Problem statement »
Copy every line below that has the word "Betaine" in it.

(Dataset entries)
==========

One subsystem of Nostoc-punctiforme (paromita98/RECONSTRUCTION-OF-GENOME-SCALE-METABOLIC-MODEL), a genome-scale metabolic model of Nostoc punctiforme: 4 reactions and 5 genes.

1. Choline:(PQQ) 1-oxidoreductase, EC 1.1.99.1
   Choline + Pyrroloquinoline-quinone → Betaine aldehyde + PQQH2  (cytosol)
   Genes: NC_010628_1_2493566_2492061 or NC_010628_1_6292735_6291233

2. p-cumic alcohol:NAD+ oxidoreductase, EC 1.2.1.8
   H2O + Betaine aldehyde + NAD → 2 H+ + NADH + BET  (cytosol)
   Genes: NC_010628_1_1438448_1439881 or NC_010628_1_2493566_2492061 or NC_010628_1_5750444_5749089 or NC_010628_1_6292735_6291233 or NC_010628_1_6551287_6552795

3. p-Cumic alcohol:NADP+ oxidoreductase, EC 1.2.1.8
   H2O + Betaine aldehyde + NADP ⇌ 2 H+ + NADPH + BET  (cytosol)
   Genes: NC_010628_1_1438448_1439881 or NC_010628_1_2493566_2492061 or NC_010628_1_5750444_5749089 or NC_010628_1_6292735_6291233 or NC_010628_1_6551287_6552795

4. Choline 1-oxidoreductase, EC 1.1.99.1
   H2O + Betaine aldehyde + Pyrroloquinoline-quinone → H+ + BET + PQQH2  (cytosol)
   Genes: NC_010628_1_2493566_2492061 or NC_010628_1_6292735_6291233

Subsystem: choline degradation I
Benzoate degradation in an organism or community that the file does not name
Subsystem of model_w_kdg_ex (C-CoMP-STC/GEM-mit1002), a genome-scale metabolic model of an organism or community that the file does not name. It holds 10 reactions and 10 genes.
The model file names no subsystems; reactions are grouped by the subsystem or pathway that their identifiers have in BiGG, VMH, KEGG or MetaCyc.

reaction | equation | compartment | EC | gene rule | PMID
rxn02144_c0: 4-Carboxymethylbut-3-en-4-olide enol-lactonohydrolase | H2O + 3-oxoadipate-enol-lactone -> H+ + 3-Oxoadipate | cytosol | 3.1.1.24 | G_WP_049588396.1 [WP_049588396.1] or G_WP_049585600.1 [WP_049585600.1] or rutD [WP_197047984.1] | -
rxn02143_c0: Succinyl-CoA:3-oxoadipate CoA-transferase | Succinyl-CoA + 3-Oxoadipate <-> Succinate + 3-Oxoadipyl-CoA | cytosol | 2.8.3.6 | atoD [WP_049586255.1] and atoA [WP_049586254.1] | -
rxn02169_c0: Glutaconyl-1-CoA carboxy-lyase | H+ + Glutaconyl-1-CoA -> CO2 + Crotonyl-CoA | cytosol | 7.2.4.5, 4.1.1.70 | accD6 [WP_049586521.1] | -
rxn03897_c0: benzoate 1,2-dioxygenase | NADH + O2 + H+ + Benzoate -> NAD + cis-1,2-dihydroxybenzoate | cytosol | 1.14.12.10 | nahAa [WP_049588594.1] | -
rxn00584_c0: (1R,6S)-1,6-dihydroxycyclohexa-2,4-diene-1-carboxylate:NAD+ oxidoreductase (decarboxylating) | NAD + cis-1,2-dihydroxybenzoate -> NADH + CO2 + Catechol | cytosol | 1.3.1.25 | kduD [WP_049588500.1] | -
rxn00587_c0: Catechol:oxygen 2,3-oxidoreductase(decyclizing) | O2 + Catechol -> H+ + 2-Hydroxymuconic semialdehyde | cytosol | 1.13.11.2 | G_WP_049588592.1 [WP_049588592.1] | -
rxn01896_c0: 2-hydroxymuconate-semialdehyde formylhydrolase | Formate + H+ + Oxopent-4-enoate <-> H2O + 2-Hydroxymuconic semialdehyde | cytosol | 3.7.1.9 | mhpC [WP_049588590.1] | -
rxn01993_c0: 2-Hydroxymuconate semialdehyde:NAD+ 6-oxidoreductase | H2O + NAD + 2-Hydroxymuconic semialdehyde <-> 2-Hydroxymuconate + NADH + 2 H+ | cytosol | 1.2.1.32 | - | -
rxn02788_c0: 4-oxalocrotonate tautomerase | 2-Hydroxymuconate <-> 4-Oxalocrotonate | cytosol | 5.3.2.6 | - | -
rxn01894_c0: 4-Oxalocrotonate carboxy-lyase | H+ + 4-Oxalocrotonate -> CO2 + Oxopent-4-enoate | cytosol | 4.1.1.77 | - | -

Genes: G_WP_049588592.1, atoD, atoA, mhpC, G_WP_049588396.1, G_WP_049585600.1, rutD, kduD, accD6, nahAa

==========

Result of this exercise »
   Choline + Pyrroloquinoline-quinone → Betaine aldehyde + PQQH2  (cytosol)
   H2O + Betaine aldehyde + NAD → 2 H+ + NADH + BET  (cytosol)
   H2O + Betaine aldehyde + NADP ⇌ 2 H+ + NADPH + BET  (cytosol)
   H2O + Betaine aldehyde + Pyrroloquinoline-quinone → H+ + BET + PQQH2  (cytosol)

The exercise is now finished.